##### ENTRIES PROVIDED

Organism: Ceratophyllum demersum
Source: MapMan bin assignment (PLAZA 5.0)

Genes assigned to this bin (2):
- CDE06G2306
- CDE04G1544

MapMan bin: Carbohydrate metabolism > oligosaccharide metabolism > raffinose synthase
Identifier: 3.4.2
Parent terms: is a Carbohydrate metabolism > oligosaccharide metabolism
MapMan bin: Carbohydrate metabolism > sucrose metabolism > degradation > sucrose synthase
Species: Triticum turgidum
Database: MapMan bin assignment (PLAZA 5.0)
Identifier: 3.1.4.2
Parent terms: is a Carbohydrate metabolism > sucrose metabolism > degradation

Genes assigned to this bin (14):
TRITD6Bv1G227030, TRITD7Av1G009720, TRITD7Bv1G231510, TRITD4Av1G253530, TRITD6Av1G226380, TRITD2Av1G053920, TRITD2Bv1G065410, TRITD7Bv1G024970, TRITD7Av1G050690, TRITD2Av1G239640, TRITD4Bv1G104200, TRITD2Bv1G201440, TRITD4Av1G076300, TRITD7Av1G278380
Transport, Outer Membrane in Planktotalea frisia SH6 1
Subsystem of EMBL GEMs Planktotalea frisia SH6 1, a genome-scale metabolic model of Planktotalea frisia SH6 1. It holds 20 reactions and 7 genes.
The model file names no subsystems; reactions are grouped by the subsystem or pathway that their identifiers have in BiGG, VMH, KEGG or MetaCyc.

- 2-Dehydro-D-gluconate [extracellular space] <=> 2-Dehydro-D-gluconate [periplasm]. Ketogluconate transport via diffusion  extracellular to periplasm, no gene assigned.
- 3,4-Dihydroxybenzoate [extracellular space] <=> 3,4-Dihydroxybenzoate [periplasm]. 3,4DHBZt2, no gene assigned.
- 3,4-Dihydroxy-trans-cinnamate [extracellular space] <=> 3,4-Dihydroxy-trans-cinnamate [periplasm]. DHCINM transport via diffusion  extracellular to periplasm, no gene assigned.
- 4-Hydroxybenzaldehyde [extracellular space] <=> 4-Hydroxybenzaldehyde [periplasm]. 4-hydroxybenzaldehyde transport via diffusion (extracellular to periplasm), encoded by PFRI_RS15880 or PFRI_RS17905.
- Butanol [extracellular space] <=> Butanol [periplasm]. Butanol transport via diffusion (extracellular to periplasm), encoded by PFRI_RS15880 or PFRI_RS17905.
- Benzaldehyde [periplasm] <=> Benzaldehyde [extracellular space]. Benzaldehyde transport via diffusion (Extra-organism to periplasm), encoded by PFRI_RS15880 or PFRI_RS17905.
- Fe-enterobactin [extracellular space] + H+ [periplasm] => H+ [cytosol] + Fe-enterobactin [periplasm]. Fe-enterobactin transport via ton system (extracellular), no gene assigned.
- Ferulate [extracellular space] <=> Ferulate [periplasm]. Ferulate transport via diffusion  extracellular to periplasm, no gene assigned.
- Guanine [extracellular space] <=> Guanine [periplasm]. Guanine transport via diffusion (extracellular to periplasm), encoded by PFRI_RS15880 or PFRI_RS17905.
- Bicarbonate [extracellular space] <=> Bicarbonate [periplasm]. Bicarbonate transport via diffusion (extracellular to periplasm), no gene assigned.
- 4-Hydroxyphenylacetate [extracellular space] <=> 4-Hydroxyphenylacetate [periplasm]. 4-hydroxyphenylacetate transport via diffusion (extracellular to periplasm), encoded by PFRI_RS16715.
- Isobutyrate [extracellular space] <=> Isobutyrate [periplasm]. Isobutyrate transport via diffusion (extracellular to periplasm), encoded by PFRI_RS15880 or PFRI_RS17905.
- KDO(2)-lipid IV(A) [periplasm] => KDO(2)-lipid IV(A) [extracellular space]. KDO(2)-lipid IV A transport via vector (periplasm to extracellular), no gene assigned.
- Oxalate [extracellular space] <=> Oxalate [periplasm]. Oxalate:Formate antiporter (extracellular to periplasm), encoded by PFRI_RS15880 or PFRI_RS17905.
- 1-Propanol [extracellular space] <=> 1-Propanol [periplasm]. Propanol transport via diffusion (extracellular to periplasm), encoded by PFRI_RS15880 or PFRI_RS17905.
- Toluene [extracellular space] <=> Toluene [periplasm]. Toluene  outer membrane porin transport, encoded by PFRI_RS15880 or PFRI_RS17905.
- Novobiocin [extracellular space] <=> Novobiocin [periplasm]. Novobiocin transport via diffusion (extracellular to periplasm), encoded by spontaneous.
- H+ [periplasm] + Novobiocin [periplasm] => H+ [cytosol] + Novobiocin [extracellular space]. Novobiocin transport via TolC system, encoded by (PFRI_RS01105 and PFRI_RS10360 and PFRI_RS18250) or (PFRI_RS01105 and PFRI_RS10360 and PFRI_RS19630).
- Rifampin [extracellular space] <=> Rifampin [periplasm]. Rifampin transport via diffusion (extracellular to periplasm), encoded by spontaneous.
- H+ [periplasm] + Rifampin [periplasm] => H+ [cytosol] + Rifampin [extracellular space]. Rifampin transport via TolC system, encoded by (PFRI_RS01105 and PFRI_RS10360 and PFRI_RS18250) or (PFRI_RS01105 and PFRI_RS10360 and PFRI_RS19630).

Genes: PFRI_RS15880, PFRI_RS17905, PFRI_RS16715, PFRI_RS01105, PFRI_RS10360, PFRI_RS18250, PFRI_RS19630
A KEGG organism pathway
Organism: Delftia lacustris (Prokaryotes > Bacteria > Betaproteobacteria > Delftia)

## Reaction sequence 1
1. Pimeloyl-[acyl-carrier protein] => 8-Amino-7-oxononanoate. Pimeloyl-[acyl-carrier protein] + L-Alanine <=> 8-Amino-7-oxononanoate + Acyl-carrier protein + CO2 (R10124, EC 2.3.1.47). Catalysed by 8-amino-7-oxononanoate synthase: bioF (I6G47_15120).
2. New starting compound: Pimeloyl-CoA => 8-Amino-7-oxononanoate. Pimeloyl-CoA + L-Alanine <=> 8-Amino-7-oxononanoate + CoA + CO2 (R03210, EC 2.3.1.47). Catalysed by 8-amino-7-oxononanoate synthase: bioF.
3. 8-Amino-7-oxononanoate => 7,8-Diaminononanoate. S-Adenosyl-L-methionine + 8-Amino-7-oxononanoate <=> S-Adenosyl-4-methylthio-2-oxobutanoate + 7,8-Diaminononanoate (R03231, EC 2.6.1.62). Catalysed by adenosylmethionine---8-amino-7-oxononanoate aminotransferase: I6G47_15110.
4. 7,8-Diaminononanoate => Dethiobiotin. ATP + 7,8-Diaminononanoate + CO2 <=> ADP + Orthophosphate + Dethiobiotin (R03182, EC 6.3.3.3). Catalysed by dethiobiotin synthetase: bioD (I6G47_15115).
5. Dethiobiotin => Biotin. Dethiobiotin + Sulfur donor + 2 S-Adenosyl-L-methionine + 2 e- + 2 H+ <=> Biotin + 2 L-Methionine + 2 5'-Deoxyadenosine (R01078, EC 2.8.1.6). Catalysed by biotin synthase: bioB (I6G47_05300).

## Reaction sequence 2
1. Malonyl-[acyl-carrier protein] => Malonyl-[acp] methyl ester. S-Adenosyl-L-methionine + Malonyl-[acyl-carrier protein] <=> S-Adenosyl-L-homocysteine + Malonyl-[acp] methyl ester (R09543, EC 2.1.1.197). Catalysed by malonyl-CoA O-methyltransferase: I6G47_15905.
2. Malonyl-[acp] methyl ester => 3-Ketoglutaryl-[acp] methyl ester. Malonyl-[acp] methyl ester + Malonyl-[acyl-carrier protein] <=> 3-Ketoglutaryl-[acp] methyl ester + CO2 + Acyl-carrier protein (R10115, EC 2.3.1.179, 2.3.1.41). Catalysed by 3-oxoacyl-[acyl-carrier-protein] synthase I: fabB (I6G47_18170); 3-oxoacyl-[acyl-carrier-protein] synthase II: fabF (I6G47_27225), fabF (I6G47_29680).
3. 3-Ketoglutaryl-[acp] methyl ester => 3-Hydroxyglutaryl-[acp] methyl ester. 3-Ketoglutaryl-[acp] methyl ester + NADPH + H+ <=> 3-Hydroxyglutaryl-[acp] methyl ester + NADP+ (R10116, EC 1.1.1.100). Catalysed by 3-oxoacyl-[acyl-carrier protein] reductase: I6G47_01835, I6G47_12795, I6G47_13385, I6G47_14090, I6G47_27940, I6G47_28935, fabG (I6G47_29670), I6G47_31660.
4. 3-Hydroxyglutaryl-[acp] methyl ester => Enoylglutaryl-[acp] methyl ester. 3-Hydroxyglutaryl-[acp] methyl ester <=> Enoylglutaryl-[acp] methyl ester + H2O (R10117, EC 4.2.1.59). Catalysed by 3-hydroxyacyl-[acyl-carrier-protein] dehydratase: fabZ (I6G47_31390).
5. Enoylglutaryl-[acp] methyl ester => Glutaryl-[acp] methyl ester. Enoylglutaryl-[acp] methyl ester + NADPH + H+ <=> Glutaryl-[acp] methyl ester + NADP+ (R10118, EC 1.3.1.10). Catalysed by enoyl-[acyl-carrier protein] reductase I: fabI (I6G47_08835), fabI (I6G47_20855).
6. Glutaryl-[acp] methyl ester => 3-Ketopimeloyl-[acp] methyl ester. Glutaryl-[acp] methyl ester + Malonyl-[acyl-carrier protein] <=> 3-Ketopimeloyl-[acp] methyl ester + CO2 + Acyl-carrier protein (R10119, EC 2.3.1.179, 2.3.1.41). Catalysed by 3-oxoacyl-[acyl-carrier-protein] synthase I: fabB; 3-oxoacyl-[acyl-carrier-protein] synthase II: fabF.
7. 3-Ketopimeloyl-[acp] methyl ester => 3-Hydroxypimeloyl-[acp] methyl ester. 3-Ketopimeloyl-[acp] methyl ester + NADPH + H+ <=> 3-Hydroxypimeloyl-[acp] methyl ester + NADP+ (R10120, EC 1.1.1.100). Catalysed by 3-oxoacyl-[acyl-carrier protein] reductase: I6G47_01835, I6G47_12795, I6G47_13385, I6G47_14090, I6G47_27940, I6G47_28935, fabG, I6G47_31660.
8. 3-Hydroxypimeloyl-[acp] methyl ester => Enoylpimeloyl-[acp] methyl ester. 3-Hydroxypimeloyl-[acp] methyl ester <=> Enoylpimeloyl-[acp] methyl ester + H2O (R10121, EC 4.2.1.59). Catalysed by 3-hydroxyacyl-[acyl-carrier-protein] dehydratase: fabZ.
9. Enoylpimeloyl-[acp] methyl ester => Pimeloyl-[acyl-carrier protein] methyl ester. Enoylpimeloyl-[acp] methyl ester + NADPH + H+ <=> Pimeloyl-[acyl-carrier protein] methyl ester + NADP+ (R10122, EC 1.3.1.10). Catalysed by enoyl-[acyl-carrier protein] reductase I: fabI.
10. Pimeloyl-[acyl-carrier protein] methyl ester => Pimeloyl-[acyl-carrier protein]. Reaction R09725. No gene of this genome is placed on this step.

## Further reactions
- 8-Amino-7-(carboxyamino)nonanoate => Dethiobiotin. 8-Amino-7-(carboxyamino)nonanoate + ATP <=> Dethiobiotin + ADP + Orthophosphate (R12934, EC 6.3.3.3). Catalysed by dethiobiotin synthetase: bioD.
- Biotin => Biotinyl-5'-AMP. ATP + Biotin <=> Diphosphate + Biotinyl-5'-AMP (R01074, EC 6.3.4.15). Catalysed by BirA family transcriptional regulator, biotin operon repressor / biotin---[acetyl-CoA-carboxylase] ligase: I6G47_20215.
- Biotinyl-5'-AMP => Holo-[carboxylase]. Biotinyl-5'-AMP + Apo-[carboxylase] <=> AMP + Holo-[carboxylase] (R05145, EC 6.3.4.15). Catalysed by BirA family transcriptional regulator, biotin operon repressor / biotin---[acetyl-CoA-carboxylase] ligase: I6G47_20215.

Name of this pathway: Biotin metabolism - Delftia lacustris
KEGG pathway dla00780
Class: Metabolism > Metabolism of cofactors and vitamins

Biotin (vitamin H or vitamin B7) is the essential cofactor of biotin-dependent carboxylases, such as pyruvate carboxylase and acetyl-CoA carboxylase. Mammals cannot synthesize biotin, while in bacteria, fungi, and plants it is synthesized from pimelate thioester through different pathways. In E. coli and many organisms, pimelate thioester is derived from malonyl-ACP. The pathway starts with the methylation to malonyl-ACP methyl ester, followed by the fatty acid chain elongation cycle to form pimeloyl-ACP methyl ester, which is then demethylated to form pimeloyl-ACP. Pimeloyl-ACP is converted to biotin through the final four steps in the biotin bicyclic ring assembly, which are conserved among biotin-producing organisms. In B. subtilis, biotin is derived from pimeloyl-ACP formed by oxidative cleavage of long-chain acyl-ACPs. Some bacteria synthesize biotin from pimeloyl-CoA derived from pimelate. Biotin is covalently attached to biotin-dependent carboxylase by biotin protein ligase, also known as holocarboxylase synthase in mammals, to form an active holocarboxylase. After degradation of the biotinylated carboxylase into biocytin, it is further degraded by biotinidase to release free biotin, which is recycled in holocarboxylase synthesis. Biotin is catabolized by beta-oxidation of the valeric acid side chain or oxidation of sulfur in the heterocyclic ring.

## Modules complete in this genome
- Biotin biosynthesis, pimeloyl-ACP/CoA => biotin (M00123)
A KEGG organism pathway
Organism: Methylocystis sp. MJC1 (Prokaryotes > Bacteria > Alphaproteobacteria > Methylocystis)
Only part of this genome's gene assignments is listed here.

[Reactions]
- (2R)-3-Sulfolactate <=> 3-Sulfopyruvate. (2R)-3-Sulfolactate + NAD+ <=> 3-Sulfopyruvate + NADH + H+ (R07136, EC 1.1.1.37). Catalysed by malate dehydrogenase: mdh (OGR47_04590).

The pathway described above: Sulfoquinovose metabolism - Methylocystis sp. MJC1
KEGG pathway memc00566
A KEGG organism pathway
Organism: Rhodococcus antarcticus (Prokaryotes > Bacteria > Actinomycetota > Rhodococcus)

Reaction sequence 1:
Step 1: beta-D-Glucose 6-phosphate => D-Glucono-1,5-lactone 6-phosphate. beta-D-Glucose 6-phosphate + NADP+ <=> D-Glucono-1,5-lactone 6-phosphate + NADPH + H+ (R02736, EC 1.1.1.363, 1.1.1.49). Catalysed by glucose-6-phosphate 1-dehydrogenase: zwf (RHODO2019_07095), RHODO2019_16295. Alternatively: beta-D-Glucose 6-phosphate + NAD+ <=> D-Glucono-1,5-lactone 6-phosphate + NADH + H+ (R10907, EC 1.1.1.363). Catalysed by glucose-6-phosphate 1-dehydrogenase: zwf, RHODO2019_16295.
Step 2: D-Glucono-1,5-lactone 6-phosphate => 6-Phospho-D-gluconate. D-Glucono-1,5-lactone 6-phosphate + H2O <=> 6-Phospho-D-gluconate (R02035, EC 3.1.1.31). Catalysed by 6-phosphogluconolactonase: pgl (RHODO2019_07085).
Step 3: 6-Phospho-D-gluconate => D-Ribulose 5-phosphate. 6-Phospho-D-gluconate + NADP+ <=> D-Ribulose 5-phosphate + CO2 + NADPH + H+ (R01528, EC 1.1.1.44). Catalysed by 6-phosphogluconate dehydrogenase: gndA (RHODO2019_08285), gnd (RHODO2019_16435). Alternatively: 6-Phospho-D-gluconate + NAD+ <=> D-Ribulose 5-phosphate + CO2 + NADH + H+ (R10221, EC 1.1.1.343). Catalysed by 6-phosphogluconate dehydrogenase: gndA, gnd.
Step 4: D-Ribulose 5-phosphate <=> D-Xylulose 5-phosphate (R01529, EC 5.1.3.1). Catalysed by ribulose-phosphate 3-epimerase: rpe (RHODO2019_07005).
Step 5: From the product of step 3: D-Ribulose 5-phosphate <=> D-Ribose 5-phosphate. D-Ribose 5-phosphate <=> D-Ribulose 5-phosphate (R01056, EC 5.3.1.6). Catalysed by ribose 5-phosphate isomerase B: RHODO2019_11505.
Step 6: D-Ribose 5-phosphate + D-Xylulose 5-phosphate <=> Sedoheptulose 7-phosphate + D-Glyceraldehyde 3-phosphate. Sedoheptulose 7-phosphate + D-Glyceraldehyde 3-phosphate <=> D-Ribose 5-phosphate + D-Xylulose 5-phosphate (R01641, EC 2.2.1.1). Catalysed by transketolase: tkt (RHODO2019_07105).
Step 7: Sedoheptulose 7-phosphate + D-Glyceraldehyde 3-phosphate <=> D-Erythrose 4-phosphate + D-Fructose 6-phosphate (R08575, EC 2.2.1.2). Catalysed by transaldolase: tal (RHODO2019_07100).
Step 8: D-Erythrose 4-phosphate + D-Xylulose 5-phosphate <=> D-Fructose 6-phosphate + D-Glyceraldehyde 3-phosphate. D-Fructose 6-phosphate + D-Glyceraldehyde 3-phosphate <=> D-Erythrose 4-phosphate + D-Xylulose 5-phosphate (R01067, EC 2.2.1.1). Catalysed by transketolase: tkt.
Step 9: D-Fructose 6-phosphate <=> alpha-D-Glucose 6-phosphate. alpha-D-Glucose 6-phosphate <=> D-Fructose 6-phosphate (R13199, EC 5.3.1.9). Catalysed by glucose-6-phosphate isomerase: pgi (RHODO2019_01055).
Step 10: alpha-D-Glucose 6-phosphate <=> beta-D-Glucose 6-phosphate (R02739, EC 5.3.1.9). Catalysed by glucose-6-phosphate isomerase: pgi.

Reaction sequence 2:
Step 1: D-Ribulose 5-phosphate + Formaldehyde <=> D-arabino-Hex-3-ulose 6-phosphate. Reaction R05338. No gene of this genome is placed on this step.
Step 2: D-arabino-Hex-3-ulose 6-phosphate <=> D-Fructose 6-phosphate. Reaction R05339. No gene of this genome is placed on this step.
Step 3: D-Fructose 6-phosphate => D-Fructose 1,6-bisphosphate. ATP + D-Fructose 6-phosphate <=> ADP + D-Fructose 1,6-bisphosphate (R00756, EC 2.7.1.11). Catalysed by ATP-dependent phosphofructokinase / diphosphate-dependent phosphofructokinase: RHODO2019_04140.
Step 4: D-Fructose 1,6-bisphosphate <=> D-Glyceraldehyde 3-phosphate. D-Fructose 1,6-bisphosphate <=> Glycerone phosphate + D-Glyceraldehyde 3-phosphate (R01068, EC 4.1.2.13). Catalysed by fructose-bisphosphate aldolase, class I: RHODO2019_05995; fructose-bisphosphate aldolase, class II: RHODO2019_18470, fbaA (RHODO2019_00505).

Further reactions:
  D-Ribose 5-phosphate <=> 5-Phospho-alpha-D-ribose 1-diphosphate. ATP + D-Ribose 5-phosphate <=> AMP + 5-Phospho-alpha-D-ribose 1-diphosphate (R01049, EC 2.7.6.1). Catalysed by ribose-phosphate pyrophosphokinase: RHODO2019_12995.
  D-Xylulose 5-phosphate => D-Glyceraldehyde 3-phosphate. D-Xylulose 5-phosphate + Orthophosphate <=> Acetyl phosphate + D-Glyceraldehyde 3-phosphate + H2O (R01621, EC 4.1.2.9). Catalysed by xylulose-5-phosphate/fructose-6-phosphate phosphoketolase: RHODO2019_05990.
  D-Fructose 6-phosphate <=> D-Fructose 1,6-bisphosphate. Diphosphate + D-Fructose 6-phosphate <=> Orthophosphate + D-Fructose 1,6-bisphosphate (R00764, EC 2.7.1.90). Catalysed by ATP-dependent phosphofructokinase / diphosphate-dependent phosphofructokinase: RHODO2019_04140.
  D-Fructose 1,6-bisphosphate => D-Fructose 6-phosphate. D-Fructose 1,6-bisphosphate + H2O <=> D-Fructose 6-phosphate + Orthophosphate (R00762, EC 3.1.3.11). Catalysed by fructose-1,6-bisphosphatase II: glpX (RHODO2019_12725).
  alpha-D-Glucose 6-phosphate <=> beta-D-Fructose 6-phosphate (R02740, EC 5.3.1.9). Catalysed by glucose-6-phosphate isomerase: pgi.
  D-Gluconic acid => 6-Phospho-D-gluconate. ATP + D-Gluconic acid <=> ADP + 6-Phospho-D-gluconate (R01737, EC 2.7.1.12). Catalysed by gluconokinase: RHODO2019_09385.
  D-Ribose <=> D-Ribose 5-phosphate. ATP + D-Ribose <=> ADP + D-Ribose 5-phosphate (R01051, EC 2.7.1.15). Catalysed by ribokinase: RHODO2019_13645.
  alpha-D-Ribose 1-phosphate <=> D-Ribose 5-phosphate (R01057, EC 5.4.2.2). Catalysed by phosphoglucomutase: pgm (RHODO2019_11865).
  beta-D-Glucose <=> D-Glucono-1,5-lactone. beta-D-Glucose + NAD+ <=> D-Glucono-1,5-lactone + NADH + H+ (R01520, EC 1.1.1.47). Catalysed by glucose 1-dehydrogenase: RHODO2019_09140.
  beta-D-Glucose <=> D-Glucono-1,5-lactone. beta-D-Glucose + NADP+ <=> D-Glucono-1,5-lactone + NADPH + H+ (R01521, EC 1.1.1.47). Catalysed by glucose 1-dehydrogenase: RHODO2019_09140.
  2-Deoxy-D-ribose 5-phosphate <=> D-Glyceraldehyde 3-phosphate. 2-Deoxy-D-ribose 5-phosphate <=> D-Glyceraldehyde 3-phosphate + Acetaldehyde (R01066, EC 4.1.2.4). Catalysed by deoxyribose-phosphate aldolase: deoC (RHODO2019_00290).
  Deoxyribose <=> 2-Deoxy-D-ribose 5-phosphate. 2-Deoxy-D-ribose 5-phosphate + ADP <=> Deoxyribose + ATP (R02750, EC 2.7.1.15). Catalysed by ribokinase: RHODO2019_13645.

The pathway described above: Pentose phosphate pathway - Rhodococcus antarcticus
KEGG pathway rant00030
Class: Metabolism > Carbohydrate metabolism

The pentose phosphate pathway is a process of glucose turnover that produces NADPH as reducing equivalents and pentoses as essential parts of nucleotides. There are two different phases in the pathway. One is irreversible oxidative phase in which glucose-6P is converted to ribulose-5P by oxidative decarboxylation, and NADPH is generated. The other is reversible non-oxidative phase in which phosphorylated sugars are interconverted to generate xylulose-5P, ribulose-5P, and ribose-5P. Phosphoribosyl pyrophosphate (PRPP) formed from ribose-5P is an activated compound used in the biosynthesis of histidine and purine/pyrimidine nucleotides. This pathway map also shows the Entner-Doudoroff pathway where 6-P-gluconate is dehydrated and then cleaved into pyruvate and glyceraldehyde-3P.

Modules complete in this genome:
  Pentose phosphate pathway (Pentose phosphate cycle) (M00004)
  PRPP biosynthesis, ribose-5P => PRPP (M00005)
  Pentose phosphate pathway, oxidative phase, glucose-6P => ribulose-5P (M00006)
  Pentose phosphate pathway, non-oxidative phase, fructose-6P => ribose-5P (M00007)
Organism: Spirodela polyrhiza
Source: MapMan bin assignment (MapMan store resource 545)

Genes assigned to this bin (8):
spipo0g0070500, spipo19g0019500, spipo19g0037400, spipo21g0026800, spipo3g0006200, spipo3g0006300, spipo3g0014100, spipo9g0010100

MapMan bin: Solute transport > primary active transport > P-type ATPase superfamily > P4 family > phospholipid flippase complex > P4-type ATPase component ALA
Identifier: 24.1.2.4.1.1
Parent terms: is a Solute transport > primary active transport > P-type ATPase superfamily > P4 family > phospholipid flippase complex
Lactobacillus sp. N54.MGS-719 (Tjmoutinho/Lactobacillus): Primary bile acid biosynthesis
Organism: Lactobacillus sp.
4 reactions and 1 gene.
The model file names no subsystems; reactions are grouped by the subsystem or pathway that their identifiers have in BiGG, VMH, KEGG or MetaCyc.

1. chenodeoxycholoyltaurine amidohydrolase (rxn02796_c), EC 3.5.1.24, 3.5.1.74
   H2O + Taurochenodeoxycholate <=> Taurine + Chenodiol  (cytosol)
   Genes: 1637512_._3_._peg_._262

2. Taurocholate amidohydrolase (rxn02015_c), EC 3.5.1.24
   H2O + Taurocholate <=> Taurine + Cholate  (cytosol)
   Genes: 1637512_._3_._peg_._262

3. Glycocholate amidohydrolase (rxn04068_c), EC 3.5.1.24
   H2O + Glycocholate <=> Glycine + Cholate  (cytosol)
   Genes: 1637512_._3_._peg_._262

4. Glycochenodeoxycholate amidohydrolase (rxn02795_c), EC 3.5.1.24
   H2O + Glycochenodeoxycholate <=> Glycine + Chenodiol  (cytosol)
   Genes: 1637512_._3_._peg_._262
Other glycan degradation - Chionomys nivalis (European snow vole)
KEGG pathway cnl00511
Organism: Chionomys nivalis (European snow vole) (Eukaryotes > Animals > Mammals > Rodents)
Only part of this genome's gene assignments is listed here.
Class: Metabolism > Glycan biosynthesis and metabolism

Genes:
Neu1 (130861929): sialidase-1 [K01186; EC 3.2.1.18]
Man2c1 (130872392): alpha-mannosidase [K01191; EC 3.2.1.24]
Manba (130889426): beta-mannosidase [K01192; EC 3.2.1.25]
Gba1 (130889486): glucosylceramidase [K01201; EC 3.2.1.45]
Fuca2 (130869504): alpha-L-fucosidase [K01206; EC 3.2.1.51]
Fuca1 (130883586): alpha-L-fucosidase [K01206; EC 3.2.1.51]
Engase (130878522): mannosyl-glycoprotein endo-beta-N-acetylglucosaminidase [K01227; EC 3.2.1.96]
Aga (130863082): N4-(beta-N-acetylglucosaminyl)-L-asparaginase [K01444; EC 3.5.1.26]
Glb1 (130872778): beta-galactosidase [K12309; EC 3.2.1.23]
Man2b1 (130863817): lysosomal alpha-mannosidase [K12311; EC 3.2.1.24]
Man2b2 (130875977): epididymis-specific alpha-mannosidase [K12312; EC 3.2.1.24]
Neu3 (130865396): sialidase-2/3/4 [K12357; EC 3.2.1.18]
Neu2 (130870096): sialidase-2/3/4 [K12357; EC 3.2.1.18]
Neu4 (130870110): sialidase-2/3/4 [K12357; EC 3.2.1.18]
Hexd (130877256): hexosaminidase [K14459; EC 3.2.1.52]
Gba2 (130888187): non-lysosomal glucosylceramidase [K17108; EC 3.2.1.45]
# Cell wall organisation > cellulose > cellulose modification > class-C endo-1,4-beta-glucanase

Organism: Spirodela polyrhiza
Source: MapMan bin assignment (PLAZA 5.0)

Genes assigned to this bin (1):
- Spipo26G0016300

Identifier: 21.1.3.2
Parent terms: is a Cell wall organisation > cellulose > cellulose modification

##########

TRY IT:
For this exercise, please output exactly the lines above starting at the line with "Parent terms: is a Carbohydrate metabolism > sucrose" and ending at the line with "- Ferulate [extracellular", ends included.

REPLY:
Parent terms: is a Carbohydrate metabolism > sucrose metabolism > degradation

Genes assigned to this bin (14):
TRITD6Bv1G227030, TRITD7Av1G009720, TRITD7Bv1G231510, TRITD4Av1G253530, TRITD6Av1G226380, TRITD2Av1G053920, TRITD2Bv1G065410, TRITD7Bv1G024970, TRITD7Av1G050690, TRITD2Av1G239640, TRITD4Bv1G104200, TRITD2Bv1G201440, TRITD4Av1G076300, TRITD7Av1G278380
Transport, Outer Membrane in Planktotalea frisia SH6 1
Subsystem of EMBL GEMs Planktotalea frisia SH6 1, a genome-scale metabolic model of Planktotalea frisia SH6 1. It holds 20 reactions and 7 genes.
The model file names no subsystems; reactions are grouped by the subsystem or pathway that their identifiers have in BiGG, VMH, KEGG or MetaCyc.

- 2-Dehydro-D-gluconate [extracellular space] <=> 2-Dehydro-D-gluconate [periplasm]. Ketogluconate transport via diffusion  extracellular to periplasm, no gene assigned.
- 3,4-Dihydroxybenzoate [extracellular space] <=> 3,4-Dihydroxybenzoate [periplasm]. 3,4DHBZt2, no gene assigned.
- 3,4-Dihydroxy-trans-cinnamate [extracellular space] <=> 3,4-Dihydroxy-trans-cinnamate [periplasm]. DHCINM transport via diffusion  extracellular to periplasm, no gene assigned.
- 4-Hydroxybenzaldehyde [extracellular space] <=> 4-Hydroxybenzaldehyde [periplasm]. 4-hydroxybenzaldehyde transport via diffusion (extracellular to periplasm), encoded by PFRI_RS15880 or PFRI_RS17905.
- Butanol [extracellular space] <=> Butanol [periplasm]. Butanol transport via diffusion (extracellular to periplasm), encoded by PFRI_RS15880 or PFRI_RS17905.
- Benzaldehyde [periplasm] <=> Benzaldehyde [extracellular space]. Benzaldehyde transport via diffusion (Extra-organism to periplasm), encoded by PFRI_RS15880 or PFRI_RS17905.
- Fe-enterobactin [extracellular space] + H+ [periplasm] => H+ [cytosol] + Fe-enterobactin [periplasm]. Fe-enterobactin transport via ton system (extracellular), no gene assigned.
- Ferulate [extracellular space] <=> Ferulate [periplasm]. Ferulate transport via diffusion  extracellular to periplasm, no gene assigned.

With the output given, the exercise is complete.